Où sont les problèmes ? Le comptable représente le rétroviseur de l’entreprise alors que le cabinet conseil est la boussole : mieux inventer l’avenir. Le problème, c’est que face à une armée de technocrates, énarques et consorts, l’Etat semble dans l’incapacité de gérer sans l’intervention de tiers étrangers aux ministères. Ce qui interpelle et motive la commission d’enquête, voulue par les sénateurs. Ces derniers fustigent les sommes exorbitantes réglées par l’Etat à McKinsey, la prédominance de ce cabinet, l’intégrité de ce cabinet (McKinsey conseille sur la politique de vaccination alors que le cabinet américain est actionnaire de PFIZER !), sachant que le Président de la République a choisi le laboratoire des Etats-Unis comme fournisseur de vaccins.

Le Conseil Constitutionnel, présidé par Laurent FABIUS, a validé les dispositions législatives concernant les vaccins. Or, Victor, le fils de l’ancien Premier ministre dirige la filiale hexagonale de McKinsey. Précisons que le cabinet a prodigué, gratuitement, ses conseils auprès d’Emmanuel MACRON durant toute sa campagne de 2017. Pourquoi gratuitement ? Le Sénat veut aussi connaître les contreparties cachées, s’il y en a, d’une telle opération. McKinsey doit communiquer aux Etats-Unis la copie de toutes ses études et rapports (c’est la loi américaine). Ainsi, quid des études confidentielles qui se rapportent à la France ?

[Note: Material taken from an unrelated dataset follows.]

Column: 40478_2018_548_MOESM2_ESM.xlsx-Correlation_mRNA-Protein_Group3-Gene
Genes (1138): RTCB, USP5, DECR1, H1-1, RPRD1B, APEX1, YWHAG, LMNB1, LAMP1, H1-3, LMNB2, SORD, PRKDC, TTN, SEC23A, RPL35A, SRSF3, MYH9, PKM, ILF3, RPL7, SAE1, TGFBI, THOP1, PSMB6, CCAR2, IDH1, CSTB, HSD17B4, GNB2, SRM, ERP29, CALD1, ERLIN2, RAP1A, KIF1A, COXFA4, COPA, ASPH, CARHSP1, RAB5B, CLUH, CBR1, USP11, CFL2, SLC25A6, CCT8, NSFL1C, RPS21, IDI1, PRPS1L1, CSE1L, EMD, RPS28, PHB1, DPYSL2, FARSA, CALR, KCNK15, LMAN2, SOD2, AGL, CA2, HMGB2, PEA15, CHAMP1, HNRNPA1, H1-5, ACTR3B, AK4, BASP1, ENO2, CAND1, CYC1, APRT, PSMA5, UBTF, PYGL, VDAC3, ERH, DSTN, CCT4, MAPK1, PUS7, RAP1B, DYNC1H1, MAP7D1, RIF1, ELAVL1, DUT, RAB10, SNRPB, RPS24, PSMD6, YWHAZ, SAR1A, VAPB, PNP, RPL8, RAB6A, AHCY, YBX1, CBX5, PRKAR2A, VPS35, PABPC4, SMARCA4, MDH1, RPS4Y1, HNRNPDL, TPM4, ABHD6, VIRMA, RCN1, HSD17B12, POLR2H, PSMD1, BLMH, RAB21, PEBP1, TMEM43, UQCRC1, PARK7, FUS, PFKM, KDM3B, MDN1, DDX27, VARS1, FUBP1, SET, EIF4G2, MCM3, SNRPD1, PFKL, CAPZA1, NONO, MRTO4, EIF2S1, CLIC1, SUGP2, SF3B6, CAP1, KAZN, SARNP, PLOD1, PUF60, RPS3, XRCC1, AKAP12, PSMD13, DDX3X, CYCS, MTHFD1, CNN3, YKT6, COPB1, SND1, RTN3, RBM3, LASP1, CRMP1, PSMB4, SMCHD1, NDUFS1, ISOC1, BAX, HSPA4, NDUFA13, UGDH, ATP5MG, GSTO1, FEN1, LRRC47, DENR, CCAR1, ARHGDIA, RPS17, UBXN1, AARS1, UGP2, GMFB, GLOD4, RANGAP1, NOLC1, XPO1, CBX1, CKAP5, MCM2, RPL3, SNRPG, ACTR3, RPL27A, EIF4E, RRBP1, PFDN2, SNX12, CHCHD3, CKAP4, CRYZ, HAVCR1, PBRM1, RBX1, PSMA4, NOP58, MYL12B, CAPN2, DIS3, SMC3, EIF4G1, CPSF6, LIG3, SF3B3, CYFIP2, PLIN3, RAB14, LANCL1, PSMD4, NPEPPS, SYNE1, RAB7A, NPLOC4, RSL1D1, LONP1, UFL1, PPIH, TPM3, RFC1, ROCK2, RPL10L, FHL1, ANXA4, HSPA4L, PSMD8, EIF3J, U2AF1L4, TPP2, SAP18, HIBCH, YWHAB, CDC42, RPS15, MOGS, TRA2A, OXSR1, NUCLEOLIN, HMGB1, CRKL, TAF15, IDH3A, DDX42, TKT, ARL1, RPL10A, UBE2N, SNRPD2, BUB3, SSRP1, CTSD, MYL9, HNRNPR, EFTUD2, TMED9, TMPO, RPLP2, VCAN, SMC4, ARL3, RHOA, RPS9, PGLS, CANX, IDE, ANXA1, EPRS1, DARS1, CALM1, CAV1, IDH2, PSMC5, SDHB, FBL, TUBA1B, MLEC, EIF3B, XPO5, SLC3A2, EPB41L2, HCFC1, TUBB2A, VAT1L, COL6A2, TMED10, HNRNPK, ATP5PO, YARS1, CLASP1, CUL1, FERMT2, TCEA1, PSMA7, CADPS, MSH2, SOD1, FASN, U2AF2, SMARCA1, HNRNPAB, DDX6, SF3B2, CRABP2, ACTR1A, DPP3, RALY, IPO5, SAFB2, XPNPEP1, CAPN1, WBP11, APEH, HDGFL2, RBM12B, ILF2, ALDH2, DDAH1, ANP32A, DCTN1, RPS27, SFXN1, GNPDA1, SPTBN1, TUBB4A, PRXL2A, CLIC4, PSMC3, RAN, PPM1G, CYB5A, RBBP7, RPS16, UBB, NCKAP1, PIP, C1QBP, IQGAP2, CHD4, AHSA1, STAT1, SEC24C, SSR4, AP2B1, EDC4, MYH10, HNRNPM, SMC2, PDHB, ASAH1, NCBP1, COTL1, COX5B, HSPG2, PYCR1, EDF1, ABCF1, CUL3, TEX10, NNT, CARS1, DDX23, SPAG9, MAP1B, DIAPH1, PEX3, SEPTIN7, PSMD14, SRP9, MVP, TPI1, YWHAE, PRPSAP2, ATP5F1B, PSMB7, NIBAN2, ACO1, ALDOA, CAPNS1, DLD, HNRNPA2B1, ACP1, FAF1, AP3B1, CRIP2, TIMM50, SNRNP200, CPD, QDPR, LAP3, DLAT, PNN, ATP5F1A, CAPZB, NUMA1, KIF5B, POR, HNRNPU, SMARCC2, NDRG1, IGF2BP1, SNRPA1, ATP5F1D, TP53BP1, HK1, DHX30, HDGFL3, LGALS1, PRMT5, GDI1, PGK1, SNRPD3, ATIC, MARCKS, PSMC2, TRIM4, STAG2, ADAR, DYNC1I2, NOC3L, PDCD5, WARS1, PTRH2, VCP, MIF, RPS27A, PGM2, PRPS2, FTSJ3, PGRMC2, SRRM1, GOT1, HMGN2, PSMB1, BSG, ITGAV, FSCN1, FKBP10, SH3BGRL3, GSTP1, RPS8, SDHA, NSF, CCT2, MDH2, HSPA6, ENO1, SFN, ACTR2, HNRNPL, TUBB4B, RPS29, VCL, RBBP4, RCOR3, DNM1, GNB1, H2BC21, IPO9, VDAC2, ACTN4, PRKRA, UPF1, COX4I1, SF1, PPA1, CTNNB1, ATP6V1E1, LRP1, MCM5, PLEC, USO1, TBCD, BCLAF1, SFPQ, AK1, PSMC1, COPG1, SCAF4, HK2, HUWE1, PRKACB, THYN1, GSR, DCPS, ADRM1, TUBA1A, IARS2, NDUFA9, SNRNP70, PABPC1, STIP1, GPI, PSME3, SSR1, LARP1, OCIAD2, EEF1D, PIN1, PA2G4, ATP5F1C, BTF3L4, KCTD12, TMX1, CKB, PTGR1, SYMPK, YLPM1, H1-0, USP9X, COL6A1, TARDBP, NPM1, ECH1, U2AF1, LRRC59, ECHS1, XRN2, SEPTIN9, MYO1B, PDCD6IP, STRAP, SMC1A, CLTC, SSB, SUPT16H, SF3B1, UQCRFS1, EIF4B, NUCKS1, APOBEC3G, ATP2B2, HSPB1, CTTN, SNRPA, MYO6, SSBP1, S100A6, ARPC2, ATP2A2, OPA1, TLN1, TIGAR, FTL, FAU, SRRM2, HSP90AB1, HINT1, AP1B1, CYB5R3, MSH6, HMGN5, ANXA2, SLC25A13, RABGAP1L, NES, COL12A1, XPOT, STOML2, PFN2, TPD52L2, H1-10, ATP5PB, RAB5A, IAH1, TGM2, H2AZ1, MYOF, AIMP1, MAP1LC3B, RPL31, POLR2E, TOP1, MAPRE1, SRP72, TCERG1, HYOU1, RPL19, WDR5, EIF5A, COPZ1, PRPF6, CDC5L, TBCB, RPS23, SLC25A5, TRA2B, TFAM, HSPH1, PRMT1, SKP1, MARCKSL1, CLCC1, SLC25A1, BCL2L1, TRIP10, XPO7, HSPA5, ANXA6, RPL11, SPTAN1, RPA2, ALDH9A1, SRSF10, ANP32E, PAFAH1B3, NDUFS3, UBA1, NSUN2, TXNRD1, VAPA, ZNF318, PPP1CB, SLC39A7, YWHAH, CAPZA2, SNRPE, HDGF, CROCC, DHX9, DNM1L, IGF2BP3, RPL18, NUP205, TUBAL3, SFXN3, ZW10, ASNSD1, GLO1, GGCT, PSMB2, PSMA3, GOT2, GCN1, H2BC5, CACYBP, SRRT, PTGES3, CENPV, NUP107, NDUFV2, HEBP1, COX5A, DST, UCHL1, RPS6, CSTF3, TARS1, PGRMC1, CHD7, PTBP1, AP3D1, TOMM22, MRPL12, RPL27, PPIL1, CUL5, ADSL, UQCRC2, PSME1, EIF2S3, RPRD2, IGF2R, PRPF40A, STMN1, DDX1, IPO4, H3-4, CDK6, GSPT2, KARS1, RPL12, NUP133, PDCD11, EIF4A2, FLNC, PRPS1, RPS4X, CNTN1, H1-4, VASP, COPE, AP2A1, TPM1, PSMB5, RTN4, APMAP, AKR1A1, RAD23B, MCM6, UBE2O, RARS1, RPS11, CYB5B, GFAP, RANBP2, TAGLN, ACAA2, RPS5, PSMC6, PTBP2, AK3, SMS, UBA6, MCM7, ARCN1, RPL38, RPS6KA5, G3BP2, CCT3, CSNK2A2, PCNP, PSAT1, ADNP, MTCH2, OGDH, TIPRL, CRK, RPL35, HSPB6, RPL30, HMGB3, FH, PRDX3, MACROH2A1, PTMS, EZR, MYL6, PSMA8, TNPO3, PCBP1, USP7, DYNLRB1, ANP32B, SLC25A4, CRYBB3, THUMPD1, IMMT, H1-2, ETFA, DDX46, IMPDH2, OTX1, HACD3, UGGT1, UCHL3, GLG1, NUP210, SLC25A11, MTA1, AIMP2, PRDX2, PDS5A, STXBP1, RPS14, UBE2L3, ATP2B1, PDHA1, ESYT1, UBE3A, UBA2, DHX15, HEATR1, NCAPD2, RTRAF, ACTR3C, HNRNPF, TPT1, SMARCA5, TOP2A, ZC3H18, SRI, ARHGEF2, ACTN1, SCARB2, AKR1B1, EIF3G, ACO2, IQGAP1, NT5C, RSU1, PDS5B, HADHB, POLR2B, RUVBL2, VAT1, NUP50, BLVRA, GEMIN5, TSN, NUDT5, ARPC3, LRPPRC, HPCAL1, RPS19, SLTM, PFKP, SUB1, CAD, RAD50, H2AC6, VBP1, THRAP3, EEF2, FLNB, RPL9, RALA, LSM8, BPNT1, LZIC, CYRIB, ACTA1, SNRPF, ATP5PD, ARF1, BLVRB, RPS2, CUTA, SF3A1, WDR1, MYBBP1A, GPX4, PSMD2, RDX, PYGB, GAP43, TXNL1, ALDOC, NEFM, ALDH7A1, PLCG1, CMPK1, EIF3A, DDX18, RAB5C, RAB11B, PSMD11, MYG1, ABHD14B, DCTN2, DBN1, TRIM28, RCN2, EEF1A1, UBE2I, TALDO1, SON, CTSB, PSMD12, COPS3, SLC25A3, VPS25, ACLY, ETFB, GTPBP4, H4C1, TUBB, GRPEL1, SRSF1, STMN2, RUVBL1, HP1BP3, SERBP1, PCMT1, SRSF7, RPS15A, ERLIN1, PAFAH1B2, GMPS, AFG3L2, SERPINH1, PSMD7, MAP4, NUDC, CFL1, NDUFB10, GSTM3, COQ6, ALDH18A1, POP1, HSP90AA1, AP2A2, PELP1, CHTOP, UBR4, MSN, FTH1, MGST3, GSN, ACAT1, RPLP1, MED1, ECI1, RAB3GAP2, EIF4A3, MACF1, LDHA, H3C1, TPP1, KPNB1, DBI, TRAP1, SUGT1, PSMC4, NLN, UBE2V2, TPR, CORO6, TOP2B, HDLBP, ARF4, P3H1, MSI1, SRSF6, AP1G1, CCDC88A, CCT5, PPP2R1A, HNRNPH1, HSPA9, HSPD1, ASS1, PDAP1, PTMA, MACROH2A2, ACTC1, PRKCSH, CYFIP1, VDAC1, SRP14, H2AZ2, RPL14, ACIN1, CPPED1, TUBB2B, NOP2, MAGED2, PSMA2, PAFAH1B1, LAMC1, TXN, CUL4B, LSM2, CLNS1A, XRCC6, HDDC2, EIF5B, EEA1, UBE2NL, NCAM1, CD44, SPTBN2, UBA52, SRP68, SCFD1, HNRNPD, BAZ1B, HMGN1, USP14, MAGOHB, HNRNPA0, LAMB1, FDPS, RAB1B, HADH, TJP1, NDUFA5, RBM8A, GRB2, AKR7A2, RPN1, DDB1, RPLP0, RPL22, DDAH2, RPL29, CRYAB, POGZ, CHMP4B, EML4, ADH5, DPYSL3, EIF3H, GMFG, EIF5, GLIPR2, PHPT1, VIM, RANBP1, P4HB, ESD, MAT2A, SGTA, RNH1, CNDP2, CS, RPL22L1, HMGA1, DCTPP1, NUDT21, RPL15, PSME4, IPO7, EIF4H, CTPS1, ARF5, ANXA5, API5, EIF3I, SHMT2, MAT2B, CAPRIN1, LIMA1, SEC61B, PGD, HDAC2, PDIA4, PNPT1, PRDX1, ACSL3, RBM4B, EIF3L, TTLL12, ALYREF, UBE2M, PRDX6, PHB2, CORO1C, PSMB3, MYO1C, ATP6V1A, RAC1, RO60, CALU, TMED2, CLIP2, BCAP31, COPB2, ARF6, EIF3M, IARS1, PDIA6, RPL24, OLA1, EMG1, RBM39, PSMD3, AASDHPPT, RAB35, PPIB, SNRPB2, EWSR1, DRG1, BAG6, UBE2K, KHDRBS1, PFAS, PRPF8, PARP1, EIF6, GTF2I, CCT6A, PRDX4, PRDX5, PSIP1, CCT7, DAD1, SNX3, MYH14, BTF3, GDI2, IMPA1, SAFB, GART, YWHAQ, GPX1, TNPO1, HADHA, PAICS, DIABLO, G3BP1, TAGLN2, SYNCRIP, CCDC124, GRHPR, RRM1, TMEM109, RPS7, TSLIG3B, NNMT, OTX2, CBX3, NUP160, FN1, KTN1, SART3, HSD17B10, U2SURP, RAB2A, LETM1, DYNC1LI2, CDIPT, CHORDC1, FKBP3, HNRNPH3, DSG4, MCM4, DNMT1, DEK, DDX17, PPP1CC, ATP1A1, PSMA1, GAPDH, ALDH1B1, HPRT1, UBAP2L, PREP, CIRBP, ATP10D, NUP155, GLRX3, DDX21, PRPF19, RBM25, TNC, ZYX, LARS1, XRCC5, NUP93, SH3BGRL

Enfin, dernier point, quid de l’impôt sur les sociétés concernant McKinsey en France. Existe-t-il une évasion fiscale légale ? Certes, s’il règle la TVA, le cabinet US déduit tout ce qu’il récupère sur ses achats.

 

 

Une histoire de moutons qui en dit long sur les consultants !

 

Connaîtra-t-on un jour les résultats de cette enquête ? L’avenir le dira. On doit remarquer le trouble que pose le questionnement du Sénat. Le problème ne se situe aucunement dans le fait que l’Etat fasse appel à des cabinets extérieurs. Si un journal, voici quelques années, avait écrit un jour : « …parlons des cabinets de consultants », je ne résiste pas à l’envie de vous raconter une histoire de consultant : « en pleine montagne, un homme d’affaires lambda (attaché-case, nœud papillon et costume de bonne coupe) arrête sa voiture devant un berger. Il s’écrie : « Ola, brave homme, si je vous dis en quelques secondes, combien il y a de moutons dans votre troupeau, vous m’en donnez un. D’accord, dit le berger. Le consultant parcourt le troupeau d’un regard balayant et déclare : il y a 198 moutons ! C’est bien, dit le berger et le spécialiste s’empare d’un animal. Attendez, déclare le berger, si je vous dis quel métier vous faites, vous me rendez ma bête ? Ok dit l’autre. Et bien vous êtes consultant, cher ami. L’autre est sidéré : comment vous avez deviné ?  Facile, dit le gardien de la montagne, vous arrivez quand on ne vous attend pas, quand on ne vous a rien demandé, vous nous dites ce que l’on sait déjà et c’est mon chien que vous avez pris ! ».